_RECORD SET_.

Paper: PMC3141429
Gene lists read by software from the paper's tables and supplementary files (Rummagene). Names were converted to human gene symbols, whatever the organism studied; row order is not kept.

Column: 1471-2148-11-169-S1.XLSX-Sheet1-symble_locus
Caption: in the human genome, including 255 probable functional genes and 78 probable pseudogenes (Table **1**)  Additional file 1All human homeobox genes and pseudogenes: classification, chromosomal location, homeodomain sequence, database identification numbers and synonyms  Click here for file
Genes (240): TGIF1 HOXC11 MSX2 HDX TLX3 CERS3 HOXA7 DLX6 TGIF2LY PAX2 POU3F2 SIX2 LHX2 HOXC12 DLX1 SIX3 DUXB NKX2-3 EVX2 HOXB2 MNX1 BSX MSX1 PKNOX2 CRX HOXD13 GSC2 HOXB6 DLX2 OTX1 BARHL2 TLX1 UNCX HOXC4 NKX2-1 RHOXF2B ZEB2 GBX1 MEOX2 CUX2 EMX2 HOXD12 BARX2 DBX1 PDX1 HOXA4 ZHX3 RAX2 EN1 POU4F2 OTX2 SIX6 HOXA10 LHX4 POU6F2 GSX1 HESX1 PITX1 HOXA1 TSHZ1 PAX6 ARX HOXB1 DRGX ALX4 EN2 PBX2 ZHX1 LHX9 HOXD3 NKX2-4 RAX LEUTX HMBOX1 MEIS3 HMX1 PAX8 ADNP2 PBX4 ZHX2 SIX1 HOXD10 LBX1 IRX2 HOXC10 POU4F1 SIX5 PKNOX1 HOXA6 DMBX1 CDX2 LBX2 CUX1 HOXB9 SHOX PITX3 BARX1 VSX1 LHX5 NKX6-3 NKX3-1 HHEX HOPX HOXD8 POU1F1 ONECUT3 DLX5 ADNP ALX1 TSHZ2 ONECUT2 VAX2 LHX3 PAX3 MIXL1 GSC TPRX2 PHOX2B NANOGP8 HOXB7 ZFHX4 ZFHX3 HOXA13 HOXB13 SEBOX DBX2 PROX1 POU4F3 HOXB3 ISL1 HOXC8 POU3F1 NANOG HOXB4 VAX1 POU2F2 RHOXF2 HLX IRX5 CERS2 SATB2 MKX HOXA3 NOTO DUX4 TPRX1 TLX2 IRX3 DLX4 PBX3 NKX3-2 PRRX2 DUXA PROP1 LHX8 POU5F1B HOXC6 HMX2 HNF1B VSX2 IRX1 POU2F3 ZEB1 HOXC5 NKX1-2 EVX1 LMX1B ZFHX2 ONECUT1 ISX MEIS2 NKX2-5 SATB1 LHX6 HOMEZ HOXD1 NANOGNB NOBOX ALX3 LMX1A HOXB8 SIX4 HOXD11 HMX3 NKX1-1 TGIF2 DPRX MEOX1 CDX1 IRX6 TSHZ3 CERS4 POU5F2 GBX2 DLX3 NKX2-6 NKX6-1 ESX1 HOXA5 MEIS1 PROX2 PRRX1 PITX2 PAX7 IRX4 POU2F1 PAX4 HOXA2 SHOX2 BARHL1 HNF1A HOXA9 PAX5 POU3F4 RHOXF1 HOXC9 VENTX LHX1 CDX4 HOXA11 CERS6 HOXC13 OTP HOXD4 NKX2-8 PBX1 HOXD9 CERS5 TGIF2LX POU5F1 ISL2 NKX2-2 EMX1 GSX2 HOXB5 NKX6-2 POU6F1 POU3F3 PHOX2A ARGFX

_PROBLEM_.
Copy each line, exactly, that falls between the line containing "Column: 1471-2148-11-169-S1.XLSX-Sheet1-symble_locus" and the end of the entries, both included.

_EXERCISE ANSWER_.
Column: 1471-2148-11-169-S1.XLSX-Sheet1-symble_locus
Caption: in the human genome, including 255 probable functional genes and 78 probable pseudogenes (Table **1**)  Additional file 1All human homeobox genes and pseudogenes: classification, chromosomal location, homeodomain sequence, database identification numbers and synonyms  Click here for file
Genes (240): TGIF1 HOXC11 MSX2 HDX TLX3 CERS3 HOXA7 DLX6 TGIF2LY PAX2 POU3F2 SIX2 LHX2 HOXC12 DLX1 SIX3 DUXB NKX2-3 EVX2 HOXB2 MNX1 BSX MSX1 PKNOX2 CRX HOXD13 GSC2 HOXB6 DLX2 OTX1 BARHL2 TLX1 UNCX HOXC4 NKX2-1 RHOXF2B ZEB2 GBX1 MEOX2 CUX2 EMX2 HOXD12 BARX2 DBX1 PDX1 HOXA4 ZHX3 RAX2 EN1 POU4F2 OTX2 SIX6 HOXA10 LHX4 POU6F2 GSX1 HESX1 PITX1 HOXA1 TSHZ1 PAX6 ARX HOXB1 DRGX ALX4 EN2 PBX2 ZHX1 LHX9 HOXD3 NKX2-4 RAX LEUTX HMBOX1 MEIS3 HMX1 PAX8 ADNP2 PBX4 ZHX2 SIX1 HOXD10 LBX1 IRX2 HOXC10 POU4F1 SIX5 PKNOX1 HOXA6 DMBX1 CDX2 LBX2 CUX1 HOXB9 SHOX PITX3 BARX1 VSX1 LHX5 NKX6-3 NKX3-1 HHEX HOPX HOXD8 POU1F1 ONECUT3 DLX5 ADNP ALX1 TSHZ2 ONECUT2 VAX2 LHX3 PAX3 MIXL1 GSC TPRX2 PHOX2B NANOGP8 HOXB7 ZFHX4 ZFHX3 HOXA13 HOXB13 SEBOX DBX2 PROX1 POU4F3 HOXB3 ISL1 HOXC8 POU3F1 NANOG HOXB4 VAX1 POU2F2 RHOXF2 HLX IRX5 CERS2 SATB2 MKX HOXA3 NOTO DUX4 TPRX1 TLX2 IRX3 DLX4 PBX3 NKX3-2 PRRX2 DUXA PROP1 LHX8 POU5F1B HOXC6 HMX2 HNF1B VSX2 IRX1 POU2F3 ZEB1 HOXC5 NKX1-2 EVX1 LMX1B ZFHX2 ONECUT1 ISX MEIS2 NKX2-5 SATB1 LHX6 HOMEZ HOXD1 NANOGNB NOBOX ALX3 LMX1A HOXB8 SIX4 HOXD11 HMX3 NKX1-1 TGIF2 DPRX MEOX1 CDX1 IRX6 TSHZ3 CERS4 POU5F2 GBX2 DLX3 NKX2-6 NKX6-1 ESX1 HOXA5 MEIS1 PROX2 PRRX1 PITX2 PAX7 IRX4 POU2F1 PAX4 HOXA2 SHOX2 BARHL1 HNF1A HOXA9 PAX5 POU3F4 RHOXF1 HOXC9 VENTX LHX1 CDX4 HOXA11 CERS6 HOXC13 OTP HOXD4 NKX2-8 PBX1 HOXD9 CERS5 TGIF2LX POU5F1 ISL2 NKX2-2 EMX1 GSX2 HOXB5 NKX6-2 POU6F1 POU3F3 PHOX2A ARGFX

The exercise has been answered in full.